> **What is being asked**: Would you transcribe the line that holds "SHSL1_1: O succinylhomoserine" and all the lines below it, through the final one, exactly and with nothing else?

> **Extracted data**:
§ §

Reactions with no subsystem in Paenibacillus algorifonticola XJ259
Subsystem of EMBL GEMs Paenibacillus algorifonticola XJ259, a genome-scale metabolic model of Paenibacillus algorifonticola XJ259. It holds 24 reactions and 22 genes.

reaction | equation | compartment | EC | gene rule | PMID
ALCD3: Alcohol dehydrogenase (propanol) | NAD+ + 1-Propanol <=> H+ + NADH + Propanal | cytosol | 1.1.1.202 | WP_046233237.1 | -
ECOAH5_2: 3 hydroxyacyl CoA dehydratase  3 hydroxydodecanoyl CoA | (S)-3-Hydroxydodecanoyl-CoA <=> H2O + Trans Dodec 2 enoyl CoA | cytosol | - | WP_046234049.1 | -
FRNDPR2r_1: Ferredoxin : nadp reductase | H+ + NADH + 2 NADP+ + Ferredoxin (reduced form 4:2) => NAD+ + 2 NADPH + Ferredoxin (oxidized form 4:2) | cytosol | - | WP_046233983.1 | -
GTHPe_1: Glutathione peroxidase | Oxidized glutathione + 2 H2O <=> 2 Reduced glutathione + Hydrogen peroxide | extracellular space | - | WP_046231199.1 | -
HACD1_2: 3 hydroxyacyl CoA dehydrogenase  acetoacetyl CoA | Acetoacetyl-CoA + H+ + NADH <=> NAD+ + S 3 Hydroxybutyryl CoA | cytosol | - | WP_046230892.1 | -
ECOAH1_2: 3 hydroxyacyl CoA dehydratase  3 hydroxybutanoyl CoA | S 3 Hydroxybutyryl CoA <=> Crotonoyl-CoA + H2O | cytosol | - | WP_046234049.1 | -
HOPNTAL3 | 4-Hydroxy-2-oxopentanoate => Acetaldehyde + Pyruvate | cytosol | 4.1.3.39 | WP_046228864.1 | -
ALCD2yi: Alcohol dehydrogenase (ethanol, NADP) | Acetaldehyde + H+ + NADPH => Ethanol + NADP+ | cytosol | 1.1.1.71 | WP_046229154.1 | -
ICH: IMP cyclohydrolase | 5-Formamido-1-(5-phospho-D-ribosyl)imidazole-4-carboxamide => H2O + IMP | cytosol | 3.5.4.10 | WP_046231568.1 | -
KARA1i: Acetohydroxy acid isomeroreductase | (S)-2-Acetolactate + H+ + NADPH => (R)-2,3-Dihydroxy-3-methylbutanoate + NADP+ | cytosol | 1.1.1.86 | WP_046232969.1 | -
MMSAD1_1: Methylmalonate semialdehyde dehydrogenase | CoA + NAD+ + 2R 2 Methyl 3 oxopropanoate => CO2 + NADH + Propanoyl-CoA | cytosol | - | WP_046231009.1 | -
NCTPPRT: Nicotinate phosphoribosyltransferase | Nicotinate D-ribonucleotide + Diphosphate <=> H+ + Nicotinate + 5-Phospho-alpha-D-ribose 1-diphosphate | cytosol | - | WP_074904804.1 | -
NOX: NADH oxidase | H+ + NADH + O2 => Hydrogen peroxide + NAD+ | cytosol | 1.6.3.3 | WP_046229487.1 and WP_046233483.1 | -
PGK_1: Phosphoglycerate kinase | 3-Phospho-D-glyceroyl phosphate + ADP <=> 3-Phospho-D-glycerate + ATP | cytosol | - | WP_046234104.1 | -
PGM_1: Phosphoglycerate mutase | 3-Phospho-D-glycerate <=> D-Glycerate 2-phosphate | cytosol | 5.4.2.12 | WP_046234102.1 or WP_046234425.1 | -
SCYSSL_1: SCYSSL | 2 Reduced glutathione + S-Sulfo-L-cysteine <=> L-Cysteine + Oxidized glutathione + H+ + Sulfite | cytosol | - | - | -
CYSLY3: Cysteine lyase (nadph) | L-Cysteine + H+ + NADPH => L-Alanine + Hydrogen sulfide + NADP+ | cytosol | - | WP_046234573.1 | -
Growth: Biomass reaction | 0.000215957 10-Formyltetrahydrofolate + 0.497466 L-Alanine + 0.000215957 S-Adenosyl-L-methionine + 0.286451 L-Arginine + 0.233442 L-Asparagine + 0.233442 L-Aspartate + 52.4155 ATP + 0.00504062 Calcium + 0.00504062 Chloride + 0.000557809 CoA + 9.68419e-05 Co2+ + 0.129292 CTP + 0.000686609 Cu2+ + 0.0886878 L-Cysteine + 0.0253397 DATP + 0.0261638 DCTP + 0.0261638 DGTP + 0.0253397 DTTP + 0.000215957 FAD + 0.00650293 Fe2+ + 0.00756142 Fe3+ + 0.254849 L-Glutamine + 0.254849 L-Glutamate + 0.59329 Glycine + 0.208303 GTP + 47.0666 H2O + 0.0917461 L-Histidine + 0.281354 L-Isoleucine + 0.189029 Potassium + 0.436303 L-Leucine + 0.332324 L-Lysine + 0.148832 L-Methionine + 0.00840103 Magnesium + 0.000215957 5,10-Methylenetetrahydrofolate + 0.000669178 Mn2+ + 9.68419e-05 Menaquinol 8 + 0.00177318 NAD+ + 0.000432883 NADP+ + 0.179414 L-Phenylalanine + 0.214074 L-Proline + 0.000215957 Pyridoxal 5'-phosphate + 0.000215957 Riboflavin + 0.208977 L-Serine + 0.004201 Sulfate + 0.000215957 5,6,7,8-Tetrahydrofolate + 0.000215957 Thiamine diphosphate + 0.245675 L-Threonine + 0.0550478 L-Tryptophan + 0.133541 L-Tyrosine + 0.0968419 Undecaprenyl-diphospho-N-acetylmuramoyl-(N-acetylglucosamine)-L-ala-D-glu-meso-2,6-diaminopimeloyl-D-ala-D-ala + 0.139553 UTP + 0.409798 L-Valine + 0.000330231 Zinc => 52.2462 ADP + 52.2462 H+ + 52.242 Phosphate + 0.749462 Diphosphate | cytosol | - | - | -
SHSL1_1: O succinylhomoserine lyase  L cysteine | L-Cysteine + O-Succinyl-L-homoserine => H+ + Succinate + L Cystathionine | cytosol | - | WP_046228659.1 | -
CYSTGL_1: Cystathionine g lyase | H2O + L Cystathionine => 2-Oxobutanoate + L-Cysteine + Ammonium | cytosol | - | WP_046228659.1 | -
CYSTL_1: Cystathionine b lyase | H2O + L Cystathionine => L-Homocysteine + Ammonium + Pyruvate | cytosol | - | WP_046228660.1 | -
CYSTS_2: Cystathionine b synthase | L-Homocysteine + L-Serine => H2O + L Cystathionine | cytosol | - | WP_046233337.1 | -
CYSTAi: Cysteine transaminase irreversible | L-Glutamate + Mercaptopyruvate => 2-Oxoglutarate + L-Cysteine | cytosol | 2.6.1.3 | WP_082111100.1 | -
DAPNH4T: LL-diaminopimelate aminotransferase | LL-2,6-Diaminoheptanedioate + 2-Oxoglutarate => L-Glutamate + H+ + H2O + 2,3,4,5-Tetrahydrodipicolinate | cytosol | 2.6.1.83 | WP_046230433.1 | -

Genes: WP_046229154.1, WP_046233237.1, WP_046234573.1, WP_082111100.1, WP_046228659.1, WP_046228660.1, WP_046233337.1, WP_046230433.1, WP_046234049.1, WP_046233983.1, WP_046231199.1, WP_046230892.1, WP_046228864.1, WP_046231568.1, WP_046232969.1, WP_046231009.1, WP_074904804.1, WP_046229487.1, WP_046233483.1, WP_046234104.1, WP_046234102.1, WP_046234425.1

§ §

> **Result**:
SHSL1_1: O succinylhomoserine lyase  L cysteine | L-Cysteine + O-Succinyl-L-homoserine => H+ + Succinate + L Cystathionine | cytosol | - | WP_046228659.1 | -
CYSTGL_1: Cystathionine g lyase | H2O + L Cystathionine => 2-Oxobutanoate + L-Cysteine + Ammonium | cytosol | - | WP_046228659.1 | -
CYSTL_1: Cystathionine b lyase | H2O + L Cystathionine => L-Homocysteine + Ammonium + Pyruvate | cytosol | - | WP_046228660.1 | -
CYSTS_2: Cystathionine b synthase | L-Homocysteine + L-Serine => H2O + L Cystathionine | cytosol | - | WP_046233337.1 | -
CYSTAi: Cysteine transaminase irreversible | L-Glutamate + Mercaptopyruvate => 2-Oxoglutarate + L-Cysteine | cytosol | 2.6.1.3 | WP_082111100.1 | -
DAPNH4T: LL-diaminopimelate aminotransferase | LL-2,6-Diaminoheptanedioate + 2-Oxoglutarate => L-Glutamate + H+ + H2O + 2,3,4,5-Tetrahydrodipicolinate | cytosol | 2.6.1.83 | WP_046230433.1 | -

Genes: WP_046229154.1, WP_046233237.1, WP_046234573.1, WP_082111100.1, WP_046228659.1, WP_046228660.1, WP_046233337.1, WP_046230433.1, WP_046234049.1, WP_046233983.1, WP_046231199.1, WP_046230892.1, WP_046228864.1, WP_046231568.1, WP_046232969.1, WP_046231009.1, WP_074904804.1, WP_046229487.1, WP_046233483.1, WP_046234104.1, WP_046234102.1, WP_046234425.1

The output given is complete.